I was asked to be Thomas à Becket.”

“Oh, I should like to have seen that!” Moheb
cried. “American college folk are very fond of T. S. Eliot. They adore him as a fellow citizen who became a poet, and respect him for having had the character to flee America, which they would like to do, but can’t.”

I’m afraid I had fallen rather deeply into the part I was reading, that of the intellectual reporter from the
New Republic,
and I said, “Like Eliot, you fled America, Moheb, but unlike him you regret it every minute.”

“Agreed!” the affable Afghan cried. “If there’s one thing I like it’s fast cars and a sense of irresponsibility. In America I had both, and every day I work here in Afghanistan I regret their passing.” He raised his palms in a gesture of submission, then added, “But at some point in our lives, we must grow up.”

“I am sure your country will,” I replied evenly. Moheb, rather pleased with his earlier remarks, flushed slightly but nodded pleasantly, for he was not the kind of fighter who refused to accept his adversary’s blows; he rather respected the man who could strike back.

“Will anyone have more spiced rum?” the ambassador inquired, and as the servants refilled our drinks, and as the fire grew brighter, we reformed our group and the reading of Act Two commenced. By now we were more accustomed to our roles, and the audience accepted whatever peculiarities we exhibited. If tonight Harry Brock spoke not Brooklynese but an exaggerated Oxford—one as bad as the other, I thought—we were willing to accept this convention, and when Ingrid cried, “Would you do me a favor, Harry? Drop dead?”
she sounded exactly like the dumb blonde of all countries, of all time. By the end of the act we had created, there in the old fortress, that ambience which dramatists seek but which so often eludes them. Actors and audience were one, moving together and accepting each other as equals. Partly, I think, it was because each person in that warm, quiet room knew that if he did not achieve some kind of satisfaction from our play, there was nothing else in Afghanistan to which he could escape. Either he attained catharsis now, or he was self-sentenced to days of non-participation. So each of us reached out to the other, made overtures that normally we would not have made, because each knew that for the forthcoming sixteen or eighteen months we would find joy with our repetitive neighbors, or we would find no joy at all. That was why life in Kabul-sans roads, sans movies, sans news, sans everything—was so profoundly meaningful. We probed the secrets of a few rather than glossing over the chance acquaintanceship of many, and each new thing we discovered about our colleagues uncovered new significance. For example, I had never imagined that glamorous Ingrid owned such a naughty wit.

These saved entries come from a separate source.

Path2Models BMID000000142093: D-Glutamine and D-glutamate metabolism
Organism: Escherichia coli O104:H4 (strain 2011C-3493)
7 reactions and 9 genes.
The model assigns no subsystems; reactions are grouped by the KEGG pathway of their KEGG reaction. Arrows are two-way because the pipeline did not curate directions.

reaction | equation | compartment | EC | gene rule | PMID
MNXR32746_i: L-Glutamine amidohydrolase | H2O + L-glutamine zwitterion <-> NH4(+) + L-glutamate | intracellular | 1.4.1.13, 1.4.7.1, 3.5.1.2, 3.5.1.38, 4.3.3.6, 6.3.5.4, 6.3.5.5 | O3K_12860 or O3K_19065 or O3K_24530 | -
MNXR33333_i: L-Glutamate:NADP+ oxidoreductase (deaminating) | H2O + NADP(+) + L-glutamate <-> H(+) + NH4(+) + 2-oxoglutarate + NADPH | intracellular | 1.4.1.13, 1.4.1.2, 1.4.1.3, 1.4.1.4 | O3K_11155 or O3K_02875 or O3K_02880 | -
MNXR32818_i: L-glutamate:NAD+ oxidoreductase (deaminating) | H2O + NAD(+) + L-glutamate <-> H(+) + NADH(2-) + NH4(+) + 2-oxoglutarate | intracellular | 1.4.1.2, 1.4.1.3, 1.4.1.4 | O3K_11155 or O3K_02875 or O3K_02880 | -
MNXR6613_i: D-Glutamine amidohydrolase | NH4(+) + D-glutamate <-> D-glutamine + H2O | intracellular | 3.5.1.2, 3.5.1.35, 3.5.1.38 | O3K_12860 or O3K_19065 | -
MNXR31606_i: glutamate racemase | L-glutamate <-> D-glutamate | intracellular | 5.1.1.3 | O3K_23985 | -
MNXR5205_i: UDP-N-acetylmuramoyl-L-alanine:D-glutamate ligase(ADP-forming) | H(+) + ADP + phosphate + UDP-N-acetylmuramoyl-L-alanyl-D-glutamate(4-) <-> UDP-N-acetylmuramoyl-L-alaninate(3-) + ATP + D-glutamate | intracellular | 6.3.2.9 | O3K_21115 | -
MNXR55986_i: UDP-N-acetylmuramate:L-alanine ligase (ADP-forming) | H(+) + UDP-N-acetylmuramoyl-L-alaninate(3-) + ADP + phosphate <-> ATP + L-alanine zwitterion + UDP-N-acetyl-alpha-D-muramate | intracellular | 6.3.2.8 | O3K_21100 | -

Genes: O3K_11155, O3K_02875, O3K_02880, O3K_12860, O3K_19065, O3K_24530, O3K_21100, O3K_21115, O3K_23985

The conversation that developed after Act Two was much different from that which followed Act One. Somehow, the play had insinuated itself into our intellect and had taken command. We poor inadequate readers had transcended ourselves, and the characters we were purporting to create had actually come to life. Harry Brock and his aspiring blonde were with us in the stout-walled embassy.

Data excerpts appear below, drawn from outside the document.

blankName (saracardoso/Metabolic_Models): Tryptophan metabolism
Organism: Homo sapiens
14 reactions and 19 genes.

1. MAR03164, EC 4.2.1.17
   crotonyl-CoA + H2O => (S)-3-hydroxybutyryl-CoA  (mitochondria)
   Genes: HADHA and EHHADH and ECHS1
   Evidence: PMID 1735445, 8012501, 8188243, 13295248

2. MAR03166, EC 1.1.1.35, 1.1.1.211
   (S)-3-hydroxybutyryl-CoA + NAD+ => acetoacetyl-CoA + H+ + NADH  (mitochondria)
   Genes: HSD17B10 and HADHA and HADH
   Evidence: PMID 10231530, 10329704, 1651711, 1735445, 6773478, 7150615, 8188243, 8687463, 9553139, 8687463, 10231530

3. MAR03885, EC 2.3.1.9
   acetoacetyl-CoA + CoA <=> 2 acetyl-CoA  (mitochondria)
   Genes: ACAT1
   Evidence: PMID 10064897, 10806397, 1121274, 11330060, 15733928, 1679347, 16927236, 17236799, 1735445, 1979337, 3194209, 6131897, 6378901, 7911016, 8241273, 3709573

4. MAR04250
   2-amino-3-carboxymuconate semialdehyde => H+ + H2O + quinolinate  (cytosol) Closed in the default model.

5. MAR08091, EC 4.1.1.28
   3-hydroxy-L-kynurenine + H+ => 3-hydroxykynurenamine + CO2  (cytosol)
   Genes: DDC

6. MAR08092, EC 1.4.3.4
   3-hydroxykynurenamine + O2 => 4,8-dihydroxyquinoline + H+ + H2O2 + NH3  (cytosol)
   Genes: MAOB or MAOA

7. MAR08563, EC 1.2.1.4, 1.2.1.5
   H2O + indole-3-acetaldehyde + NAD+ => 2 H+ + indoleacetate + NADH  (mitochondria)
   Genes: ALDH2 or ALDH1B1 or ALDH7A1 Closed in the default model.

8. MAR08564, EC 2.6.1.7
   AKG + kynurenine => 4-(2-aminophenyl)-2,4-dioxobutanoate + glutamate  (cytosol)
   Genes: AADAT or KYAT3 or KYAT1 Closed in the default model.

9. MAR08565
   4-(2-aminophenyl)-2,4-dioxobutanoate => 4-hydroxy-2-quinolinecarboxylic acid + H2O  (cytosol) Closed in the default model.

10. MAR08566, EC 1.14.14.1
   H+ + melatonin + NADPH + O2 => 6-hydroxymelatonin + H2O + NADP+  (cytosol)
   Genes: CYP1B1 or CYP1A1 or CYP1A2 or CYP2C19 Closed in the default model.

11. RE2426C, EC 3.4.21.59
   H2O + melatonin => 6-hydroxymelatonin + 2 H+  (cytosol)
   Evidence: PMID 12044950 Closed in the default model.

12. RE2439C, EC 2.5.1.18
   4 H+ + 3 melatonin + 4 O2- => 3 formyl-N-acetyl-5-methoxykynurenamine + 2 H2O  (cytosol)
   Evidence: PMID 12044950

13. RE2601C, EC 3.4.15.1
   H2O + melatonin => H+ + melatonin radical  (cytosol)
   Evidence: PMID 12044950 Closed in the default model.

14. RE2746C
   melatonin radical => cyclic-3-hydroxymelatonin + H+  (cytosol)
   Evidence: PMID 12044950 Closed in the default model.
A KEGG organism pathway
Organism: Acinetobacter sp. TGL-Y2 (Prokaryotes > Bacteria > other Gammaproteobacteria > Acinetobacter)

[Reactions]
  Chloroacetaldehyde => Chloroacetic acid. Chloroacetaldehyde + NAD+ + H2O <=> Chloroacetic acid + NADH + H+ (R05286, EC 1.2.1.3). Catalysed by aldehyde dehydrogenase (NAD+): AMD27_06735.
  trans-3-Chloro-2-propene-1-ol => trans-3-Chloroallyl aldehyde. trans-3-Chloro-2-propene-1-ol + NAD+ <=> trans-3-Chloroallyl aldehyde + NADH + H+ (R05233, EC 1.1.1.1). Catalysed by S-(hydroxymethyl)glutathione dehydrogenase / alcohol dehydrogenase: AMD27_08110.
  trans-3-Chloroallyl aldehyde => trans-3-Chloroacrylic acid. trans-3-Chloroallyl aldehyde + H2O <=> trans-3-Chloroacrylic acid + 2 H+ (R05237, EC 1.2.1.3). Catalysed by aldehyde dehydrogenase (NAD+): AMD27_06735.
  cis-3-Chloro-2-propene-1-ol => cis-3-Chloroallyl aldehyde. cis-3-Chloro-2-propene-1-ol + NAD+ <=> cis-3-Chloroallyl aldehyde + NADH + H+ (R05234, EC 1.1.1.1). Catalysed by S-(hydroxymethyl)glutathione dehydrogenase / alcohol dehydrogenase: AMD27_08110.
  cis-3-Chloroallyl aldehyde => cis-3-Chloroacrylic acid. cis-3-Chloroallyl aldehyde + H2O <=> cis-3-Chloroacrylic acid + 2 H+ (R05238, EC 1.2.1.3). Catalysed by aldehyde dehydrogenase (NAD+): AMD27_06735.

This pathway is Chloroalkane and chloroalkene degradation - Acinetobacter sp. TGL-Y2.
KEGG pathway acv00625
Class: Metabolism > Xenobiotics biodegradation and metabolism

“We could use a few of your type in our country,”
Moheb Khan said to the Englishman playing the part of the junk dealer, and he meant not the actual Oxford boy but his play part, the junk dealer.

“There’s a great deal to be said about good old Harry that isn’t said in this play,” the Englishman agreed. “Miller, how much of the building of America is to be credited to men like our Harry?”

“A good deal, I should imagine, and I think it’s rather clever of you to discover the fact. You’ve not been in America, have you?”